1. In the closing decades of the 20th century, ties among the world's largest corporations continued predominantly to respect national borders. There was no massive shift from a national to a transnational pattern of interlocking, but only a modest increase in cross-border interlocking. The process of transnational class formation did not fragment national corporate networks, but occurred along with their reproduction; thus, the transnational network formed a thin superstructure atop rather resilient national bases. However,

2. There was a loosening of the global network, a decline in strong interlocks involving corporate executives or multiple directors, which may reflect a tendency toward exit-based rather than voice-based corporate governance. Even so, the basic contrast between Anglo-American and European business systems remained evident at the century's close, with the Continental European segment more highly organized than the Anglo-American one. Finally,

3. Transnational linkers were increasingly uninvolved in managing specific corporations. As outside directors, they functioned as organic intellectuals within the global corporate elite. This supports the thesis that transnational interlocking is less about intercorporate strategic control than it is about constructing a global business community.

What is additionally striking is the extent to which this community remained centred on the North Atlantic.
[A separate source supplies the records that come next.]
# interleukin-15 receptor binding

Organism: Mus musculus
Source: Gene Ontology annotations
Aspect: molecular function
Evidence codes: IEA electronic annotation; ISO sequence orthology

Binding to an interleukin-15 receptor.

Genes annotated directly (1):
- Syk (spleen tyrosine kinase): enables, IEA; ISO

Identifier: GO:0016170
Parent terms: is a cytokine receptor binding
Targets supported by Microarrays (110):
- ACIN1 (apoptotic chromatin condensation inducer 1)
- ALKBH7 (alkB homolog 7, RNA demethylase)
- ARFGEF2 (ARF guanine nucleotide exchange factor 2)
- ATG2A (autophagy related 2A)
- ATP5F1EP2 (ATP synthase F1 subunit epsilon pseudogene 2)
- BEX5 (brain expressed X-linked 5)
- BRI3 (brain protein I3)
- CALML6 (calmodulin like 6)
- CBR3 (carbonyl reductase 3)
- CCL15 (C-C motif chemokine ligand 15)
- CCL2 (C-C motif chemokine ligand 2)
- CCNT1 (cyclin T1)
- CD207 (CD207 molecule)
- CDIP1 (cell death inducing p53 target 1)
- CEMP1 (cementum protein 1)
- CLASRP (CLK4 associating serine/arginine rich protein)
- CNPPD1 (cyclin Pas1/PHO80 domain containing 1)
- COL7A1 (collagen type VII alpha 1 chain)
- COX6B2 (cytochrome c oxidase subunit 6B2)
- COXFA4L3 (cytochrome c oxidase associated subunit FA4L3)
- CST9 (cystatin 9)
- CTSK (cathepsin K)
- CXCR4 (C-X-C motif chemokine receptor 4)
- CYP27B1 (cytochrome P450 family 27 subfamily B member 1)
- DCAF13 (DDB1 and CUL4 associated factor 13)
- DDIT3 (DNA damage inducible transcript 3)
- DDX43 (DEAD-box helicase 43)
- DUSP2 (dual specificity phosphatase 2)
- EBI3 (Epstein-Barr virus induced 3)
- EMC2 (ER membrane protein complex subunit 2)
- EMP1 (epithelial membrane protein 1)
- FANCC (FA complementation group C)
- FATE1 (fetal and adult testis expressed 1)
- FBXO40 (F-box protein 40)
- FCGRT (Fc gamma receptor and transporter)
- FLNB (filamin B)
- GAPT (GRB2 binding adaptor protein, transmembrane)
- GDE1 (glycerophosphodiester phosphodiesterase 1)
- GHDC (GH3 domain containing)
- GNG11 (G protein subunit gamma 11)
- GPR160 (G protein-coupled receptor 160)
- GTF3C1 (general transcription factor IIIC subunit 1)
- GUCA1A (guanylate cyclase activator 1A)
- H1-1 (H1.1 linker histone, cluster member)
- H2BC11 (H2B clustered histone 11)
- H4C5 (H4 clustered histone 5)
- HLA-DQA1 (major histocompatibility complex, class II, DQ alpha 1)
- HOXC13 (homeobox C13)
- HYAL3 (hyaluronidase 3)
- ID3 (inhibitor of DNA binding 3)
- IGHMBP2 (immunoglobulin mu DNA binding protein 2)
- IL1A (interleukin 1 alpha)
- IL6 (interleukin 6)
- IMMP2L (inner mitochondrial membrane peptidase subunit 2)
- IRX2 (iroquois homeobox 2)
- KIF22 (kinesin family member 22)
- KRT72 (keratin 72)
- KRT73 (keratin 73)
- LDOC1 (LDOC1 regulator of NFKB signaling)
- LIPI (lipase I)
- MAN2B1 (mannosidase alpha class 2B member 1)
- MAP3K7CL (MAP3K7 C-terminal like)
- MCRIP2 (MAPK regulated corepressor interacting protein 2)
- MMP9 (matrix metallopeptidase 9)
- MT1X (metallothionein 1X)
- MTARC2 (mitochondrial amidoxime reducing component 2)
- NCCRP1 (NCCRP1, F-box associated domain containing)
- NLN (neurolysin)
- NXPE3 (neurexophilin and PC-esterase domain family member 3)
- OR13C8 (olfactory receptor family 13 subfamily C member 8)
- OR1A1 (olfactory receptor family 1 subfamily A member 1)
- OR4D2 (olfactory receptor family 4 subfamily D member 2)
- PARP15 (poly(ADP-ribose) polymerase family member 15)
- PGGHG (protein-glucosylgalactosylhydroxylysine glucosidase)
- PIGZ (phosphatidylinositol glycan anchor biosynthesis class Z (Gwada blood group))
- PKN2 (protein kinase N2)
- PLA2G7 (phospholipase A2 group VII)
- PNMA8A (PNMA family member 8A)
- RAB34 (RAB34, member RAS oncogene family)
- RGPD4 (RANBP2 like and GRIP domain containing 4)
- RGS14 (regulator of G protein signaling 14)
- RPL17 (ribosomal protein L17)
- RPL39 (ribosomal protein L39)
- RPS21 (ribosomal protein S21)
- RSAD1 (radical S-adenosyl methionine domain containing 1)
- S100A9 (S100 calcium binding protein A9)
- SCAND1 (SCAN domain containing 1)
- SDHAF1 (succinate dehydrogenase complex assembly factor 1)
- SLC4A2 (solute carrier family 4 member 2)
- SOX21 (SRY-box transcription factor 21)
- SPINK1 (serine peptidase inhibitor Kazal type 1)
- SPINT2 (serine peptidase inhibitor, Kunitz type 2)
- SPP1 (secreted phosphoprotein 1)
- STMN3 (stathmin 3)
- TAS2R4 (taste 2 receptor member 4)
- TBX15 (T-box transcription factor 15)
- TESK2 (testis associated actin remodelling kinase 2)
- TGIF2 (TGFB induced factor homeobox 2)
- TM4SF1 (transmembrane 4 L six family member 1)
- TMEM94 (transmembrane protein 94)
- TRAPPC9 (trafficking protein particle complex subunit 9)
- TUBB2B (tubulin beta 2B class IIb)
- TUBGCP3 (tubulin gamma complex component 3)
- UBALD1 (UBA like domain containing 1)
- ZC3H8 (zinc finger CCCH-type containing 8)
- ZNF18 (zinc finger protein 18)
- ZNF239 (zinc finger protein 239)
- ZNF425 (zinc finger protein 425)
- ZNF646 (zinc finger protein 646)
- ZNG1E (Zn regulated GTPase metalloprotein activator 1E)
NHLH2 (nescient helix-loop-helix 2)
Homo sapiens, DoRothEA, low-confidence levels D and E

Confidence scale: A (highest, curated) to E (lowest, predicted from motifs or co-expression)

Confidence E, negative mode of regulation (1):
HES1

Confidence E, positive mode of regulation (134):
AMY1B PPP1R2C RPL10L SPINK5 C1orf94 ZYG11A PLA2G4E KRT33A GABRQ FETUB SALL3 RBBP8NL SDC1 CLDN8 SYT8 KRTAP3-2 PMCH NKX2-2 NMU DSG3 RAPGEFL1 PAX3 MYCL PAK6 UGT1A7
TFAP2A CYP2C18 NEUROD1 E2F7 LGALS7B DUOX1 TP63 SPRR2B SERPINB12 TMPRSS11F GABRA3 CD164L2 USH1G GGT6 KRT15 UNC93A NECTIN3 LY6D SACK1C CDC42BPG SPTBN2 SLC16A6 KRT5 ESPN TMPRSS11D
PGLYRP4 CWH43 RAB38 WNT7B SPZ1 TOP2A NCCRP1 ATP6V0A4 LGALS7 ANXA8 CLPSL1 CST9L KRT78 HS3ST6 SEMA3F RNF223 SH3RF2 FERMT1 UCN2 SUSD4 HOXD13 RHOV BNIPL FGFR3 SLC52A1
PLA2G3 PADI3 PCDH7 SERPINB11 TP53AIP1 GPX2 ABTB3 COL6A5 S100A16 MMD2 TMEM40 COL7A1 BARX2 ANXA8L1 NECTIN1 KLK8 PDCL2 OTX2 SHD FAT2 GSTA3 DUOXA1 NTF4 ADGB FAM25A
ASCL1 SIX6 MROH2A PLEKHN1 TMEM196 ALDH3B2 ARHGAP36 KRT32 CAPZA3 PGLYRP3 MAOA DSC3 VSNL1 PTPN3 SLC22A15 IGFL1 SOX15 FXYD3 RAB25 UNCX TRIM29 DAPL1 CKMT1B ALDH3A1 SELENOI
SOX21 CRH UNC5B PLCZ1 IL36G GPR15LG RAET1L DMKN OTOP3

This is not surprising in view of the economic, political, cultural and geographical forces that in the second half of the 20th century produced an "Atlantic ruling class" (van der Pijl, 1984) under American hegemony, but it underlines a certain disjuncture between class formation as a socio-cultural process and the economic process of accumulation. The reach of today's TNCs and of financial markets may be global, but the governance of corporations and the life of the haute bourgeoisie remain in important ways embedded in national and regional (including transatlantic) structures and cultures.